Não são raras as vezes que ela fica danada da vida. Lembrou-se de um dia chuvoso em que teve de depor na Ilha do Governador. Uma mulher fora achada na cozinha de casa com um tiro na cabeça. O marido era o principal suspeito e o advogado tentava convencer os jurados de que se tratava de suicídio. Alegava que o teste de pólvora na mão da morta tinha dado positivo. A legista explicou que os reagentes usados no IML não eram precisos. Detergente, batom e limão podem fazer com que o teste de pólvora dê positivo. “O tiro tinha sido dado por trás, eu achei a bala na testa. Suicidas atiram na têmpora, na boca ou no peito. Já pegou numa arma? Experimenta atirar por trás para ver se você consegue?”, disse. O marido foi inocentado. “Eu não sei como aquele advogado gordo safado conseguiu, mas prevaleceu a tese de suicídio”, afirmou, ainda indignada.
Antonieta trabalha como neurologista no hospital do Instituto de Assistência dos Servidores do Estado do Rio de Janeiro, o Iaserj, desde 1978. Já poderia ter se aposentado, mas ficou para brigar com o governador Sérgio Cabral que, segundo ela, pretende fechar o hospital. Em 1993, estava atendendo no pronto-socorro quando um amigo neurocirurgião lhe disse que havia sido aberto um concurso para medicina legal. “Nem li o edital, fiz um cursinho preparatório e passei. Quase caí para trás quando descobri que tinha virado policial.”
O Instituto Médico Legal, que era vinculado ao Ministério da Justiça, foi transferido para a Polícia Civil em 1930. Ali, teve que dividir parte dos já minguados recursos com o Instituto de Identificação Félix Pacheco e o Instituto de Criminalística Carlos Éboli, que também dão suporte às investigações policiais. Além do necrotério, há o setor dos vivos, responsável pelos exames de corpo de delito. Frank Perlini, ex-diretor do IML, diz que o instituto é uma casa de sofrimento: “Nenhum dos nossos pacientes volta ou nos dá presente de Natal.”

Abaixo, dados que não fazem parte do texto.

Organism: Planotetraspora phitsanulokensis. Proteins placed by automatic annotation (unreviewed entries).

Sub-pathway: (S)-ureidoglycolate from allantoate (aminidohydrolase route)
Step 1 of 1: allantoicase (EC 3.5.3.4). Genes: alc (Pph01_03060, A0A8J3TYB1)
  allantoate + H2O = (S)-ureidoglycolate + urea [RHEA:11016]

Pathway: (S)-allantoin degradation (nitrogen metabolism) in Planotetraspora phitsanulokensis.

Antonieta não teve dificuldades em se adaptar ao necrotério. “Sou filha de cangaceiros”, brincou. Nasceu em 1944, no município de Rio do Meio, no interior da Bahia. Aprendeu desde cedo a lidar com a morte – dos seus quinze irmãos, sete morreram ainda crianças. Ela se lembra dos “defuntinhos” das irmãs que não sobreviveram às condições em que viviam na roça. Antonieta, a única menina sobrevivente, foi criada com mais sete irmãos num Nordeste masculino. Ajudava a mãe a preparar o almoço para os homens que trabalhavam na lavoura. Depenava galinhas e descarnava porcos e caças que o pai trazia: tatu, teiú e veado.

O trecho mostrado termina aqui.